### Your instructions
Transcribe the material from its first line onward, ending with the line that contains "Depp1 Arl6ip5 Snx33" and adding nothing beyond it.

──────────

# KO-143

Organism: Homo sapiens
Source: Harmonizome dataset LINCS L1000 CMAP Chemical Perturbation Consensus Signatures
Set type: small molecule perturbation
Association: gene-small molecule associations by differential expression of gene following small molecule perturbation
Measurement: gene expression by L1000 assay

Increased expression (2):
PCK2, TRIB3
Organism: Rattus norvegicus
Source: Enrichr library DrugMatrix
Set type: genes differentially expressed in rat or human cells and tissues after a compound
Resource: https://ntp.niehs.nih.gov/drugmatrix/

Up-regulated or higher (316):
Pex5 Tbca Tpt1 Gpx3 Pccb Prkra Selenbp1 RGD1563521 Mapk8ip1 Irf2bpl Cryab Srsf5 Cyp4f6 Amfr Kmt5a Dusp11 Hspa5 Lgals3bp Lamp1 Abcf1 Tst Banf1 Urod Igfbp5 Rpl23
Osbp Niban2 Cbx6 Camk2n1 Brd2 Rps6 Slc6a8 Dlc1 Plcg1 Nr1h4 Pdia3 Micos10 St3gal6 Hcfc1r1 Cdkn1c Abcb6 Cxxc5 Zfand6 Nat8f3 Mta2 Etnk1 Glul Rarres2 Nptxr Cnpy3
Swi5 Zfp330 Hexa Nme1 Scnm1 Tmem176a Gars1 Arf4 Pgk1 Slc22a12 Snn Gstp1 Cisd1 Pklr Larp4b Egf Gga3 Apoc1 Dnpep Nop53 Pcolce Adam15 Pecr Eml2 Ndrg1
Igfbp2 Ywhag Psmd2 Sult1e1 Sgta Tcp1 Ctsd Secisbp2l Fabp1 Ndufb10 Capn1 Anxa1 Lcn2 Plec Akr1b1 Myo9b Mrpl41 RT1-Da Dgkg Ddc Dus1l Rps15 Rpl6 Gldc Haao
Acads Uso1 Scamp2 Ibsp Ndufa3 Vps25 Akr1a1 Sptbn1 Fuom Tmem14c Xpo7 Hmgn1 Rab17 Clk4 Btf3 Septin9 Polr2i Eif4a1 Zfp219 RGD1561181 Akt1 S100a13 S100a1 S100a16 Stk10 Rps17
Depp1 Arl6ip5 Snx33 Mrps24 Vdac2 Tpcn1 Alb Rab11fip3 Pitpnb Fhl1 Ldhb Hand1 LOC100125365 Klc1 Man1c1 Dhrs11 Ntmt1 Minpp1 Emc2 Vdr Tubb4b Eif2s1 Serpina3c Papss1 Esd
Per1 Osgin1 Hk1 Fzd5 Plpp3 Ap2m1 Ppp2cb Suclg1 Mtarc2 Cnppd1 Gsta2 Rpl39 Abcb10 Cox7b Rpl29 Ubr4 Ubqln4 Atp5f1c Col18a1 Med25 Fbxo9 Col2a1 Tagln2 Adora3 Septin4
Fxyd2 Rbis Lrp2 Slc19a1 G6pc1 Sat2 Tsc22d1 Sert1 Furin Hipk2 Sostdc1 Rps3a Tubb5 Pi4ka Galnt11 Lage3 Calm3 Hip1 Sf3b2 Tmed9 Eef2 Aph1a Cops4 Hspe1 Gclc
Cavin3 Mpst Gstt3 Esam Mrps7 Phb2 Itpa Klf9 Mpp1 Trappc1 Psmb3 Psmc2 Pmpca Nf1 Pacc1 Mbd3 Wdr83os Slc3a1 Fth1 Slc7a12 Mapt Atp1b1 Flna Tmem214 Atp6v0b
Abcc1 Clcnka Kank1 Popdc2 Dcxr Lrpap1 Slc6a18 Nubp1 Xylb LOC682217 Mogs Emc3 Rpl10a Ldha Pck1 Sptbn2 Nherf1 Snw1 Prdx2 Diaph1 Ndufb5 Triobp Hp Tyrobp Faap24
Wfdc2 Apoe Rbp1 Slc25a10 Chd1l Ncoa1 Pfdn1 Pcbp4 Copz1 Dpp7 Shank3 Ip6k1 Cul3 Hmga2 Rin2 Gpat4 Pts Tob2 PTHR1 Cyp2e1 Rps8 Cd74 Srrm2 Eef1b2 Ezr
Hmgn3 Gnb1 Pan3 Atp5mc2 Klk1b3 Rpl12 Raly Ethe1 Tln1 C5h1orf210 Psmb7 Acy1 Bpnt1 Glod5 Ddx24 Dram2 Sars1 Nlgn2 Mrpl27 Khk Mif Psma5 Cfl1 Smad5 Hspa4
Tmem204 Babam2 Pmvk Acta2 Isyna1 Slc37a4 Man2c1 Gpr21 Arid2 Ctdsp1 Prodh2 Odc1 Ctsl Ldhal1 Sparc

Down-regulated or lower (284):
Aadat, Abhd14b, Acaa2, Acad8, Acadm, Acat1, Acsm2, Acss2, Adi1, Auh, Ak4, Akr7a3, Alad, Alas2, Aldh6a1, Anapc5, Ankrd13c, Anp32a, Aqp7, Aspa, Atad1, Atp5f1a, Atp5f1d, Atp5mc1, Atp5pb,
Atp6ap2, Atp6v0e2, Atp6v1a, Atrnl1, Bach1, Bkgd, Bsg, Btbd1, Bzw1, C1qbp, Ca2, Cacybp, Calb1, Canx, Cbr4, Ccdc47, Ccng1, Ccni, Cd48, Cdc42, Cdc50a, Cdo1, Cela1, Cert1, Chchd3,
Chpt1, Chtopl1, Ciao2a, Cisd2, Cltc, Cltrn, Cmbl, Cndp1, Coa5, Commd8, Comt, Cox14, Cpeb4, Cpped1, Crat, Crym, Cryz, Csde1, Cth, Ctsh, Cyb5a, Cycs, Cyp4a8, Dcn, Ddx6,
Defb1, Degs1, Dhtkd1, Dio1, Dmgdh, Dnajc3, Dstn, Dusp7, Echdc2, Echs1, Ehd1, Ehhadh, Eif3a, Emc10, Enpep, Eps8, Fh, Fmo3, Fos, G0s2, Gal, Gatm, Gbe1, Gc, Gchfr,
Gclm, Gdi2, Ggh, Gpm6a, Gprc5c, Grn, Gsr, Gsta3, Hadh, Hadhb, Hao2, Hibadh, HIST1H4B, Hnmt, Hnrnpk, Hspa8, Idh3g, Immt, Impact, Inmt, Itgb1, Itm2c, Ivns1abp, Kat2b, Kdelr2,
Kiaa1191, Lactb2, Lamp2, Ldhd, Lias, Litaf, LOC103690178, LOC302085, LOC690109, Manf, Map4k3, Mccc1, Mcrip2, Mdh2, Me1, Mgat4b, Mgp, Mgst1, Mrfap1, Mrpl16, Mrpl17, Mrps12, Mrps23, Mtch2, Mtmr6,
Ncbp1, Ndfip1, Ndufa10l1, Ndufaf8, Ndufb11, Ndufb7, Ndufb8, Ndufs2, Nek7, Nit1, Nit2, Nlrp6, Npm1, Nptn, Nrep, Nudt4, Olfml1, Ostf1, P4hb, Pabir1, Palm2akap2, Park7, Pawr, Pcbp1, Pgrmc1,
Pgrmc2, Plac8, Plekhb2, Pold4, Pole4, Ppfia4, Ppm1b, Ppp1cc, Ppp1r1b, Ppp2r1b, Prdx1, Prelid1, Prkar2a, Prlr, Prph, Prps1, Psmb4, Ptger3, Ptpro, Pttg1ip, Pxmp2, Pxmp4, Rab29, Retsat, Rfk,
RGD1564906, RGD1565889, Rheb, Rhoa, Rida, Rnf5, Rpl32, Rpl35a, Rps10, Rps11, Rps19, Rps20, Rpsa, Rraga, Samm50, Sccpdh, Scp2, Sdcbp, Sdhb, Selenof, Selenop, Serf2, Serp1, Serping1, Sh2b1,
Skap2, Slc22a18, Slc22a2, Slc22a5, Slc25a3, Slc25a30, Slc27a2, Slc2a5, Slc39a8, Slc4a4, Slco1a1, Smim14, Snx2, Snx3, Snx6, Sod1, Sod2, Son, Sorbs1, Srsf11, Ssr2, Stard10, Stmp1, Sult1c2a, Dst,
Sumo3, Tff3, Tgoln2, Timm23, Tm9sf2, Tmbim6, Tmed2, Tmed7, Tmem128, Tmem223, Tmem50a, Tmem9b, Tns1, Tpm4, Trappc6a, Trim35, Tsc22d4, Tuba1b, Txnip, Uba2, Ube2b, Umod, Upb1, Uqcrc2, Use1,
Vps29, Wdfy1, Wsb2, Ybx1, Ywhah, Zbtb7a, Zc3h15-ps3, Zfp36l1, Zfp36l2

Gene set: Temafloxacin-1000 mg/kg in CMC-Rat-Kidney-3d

──────────

### Answer to this exercise
# KO-143

Organism: Homo sapiens
Source: Harmonizome dataset LINCS L1000 CMAP Chemical Perturbation Consensus Signatures
Set type: small molecule perturbation
Association: gene-small molecule associations by differential expression of gene following small molecule perturbation
Measurement: gene expression by L1000 assay

Increased expression (2):
PCK2, TRIB3
Organism: Rattus norvegicus
Source: Enrichr library DrugMatrix
Set type: genes differentially expressed in rat or human cells and tissues after a compound
Resource: https://ntp.niehs.nih.gov/drugmatrix/

Up-regulated or higher (316):
Pex5 Tbca Tpt1 Gpx3 Pccb Prkra Selenbp1 RGD1563521 Mapk8ip1 Irf2bpl Cryab Srsf5 Cyp4f6 Amfr Kmt5a Dusp11 Hspa5 Lgals3bp Lamp1 Abcf1 Tst Banf1 Urod Igfbp5 Rpl23
Osbp Niban2 Cbx6 Camk2n1 Brd2 Rps6 Slc6a8 Dlc1 Plcg1 Nr1h4 Pdia3 Micos10 St3gal6 Hcfc1r1 Cdkn1c Abcb6 Cxxc5 Zfand6 Nat8f3 Mta2 Etnk1 Glul Rarres2 Nptxr Cnpy3
Swi5 Zfp330 Hexa Nme1 Scnm1 Tmem176a Gars1 Arf4 Pgk1 Slc22a12 Snn Gstp1 Cisd1 Pklr Larp4b Egf Gga3 Apoc1 Dnpep Nop53 Pcolce Adam15 Pecr Eml2 Ndrg1
Igfbp2 Ywhag Psmd2 Sult1e1 Sgta Tcp1 Ctsd Secisbp2l Fabp1 Ndufb10 Capn1 Anxa1 Lcn2 Plec Akr1b1 Myo9b Mrpl41 RT1-Da Dgkg Ddc Dus1l Rps15 Rpl6 Gldc Haao
Acads Uso1 Scamp2 Ibsp Ndufa3 Vps25 Akr1a1 Sptbn1 Fuom Tmem14c Xpo7 Hmgn1 Rab17 Clk4 Btf3 Septin9 Polr2i Eif4a1 Zfp219 RGD1561181 Akt1 S100a13 S100a1 S100a16 Stk10 Rps17
Depp1 Arl6ip5 Snx33 Mrps24 Vdac2 Tpcn1 Alb Rab11fip3 Pitpnb Fhl1 Ldhb Hand1 LOC100125365 Klc1 Man1c1 Dhrs11 Ntmt1 Minpp1 Emc2 Vdr Tubb4b Eif2s1 Serpina3c Papss1 Esd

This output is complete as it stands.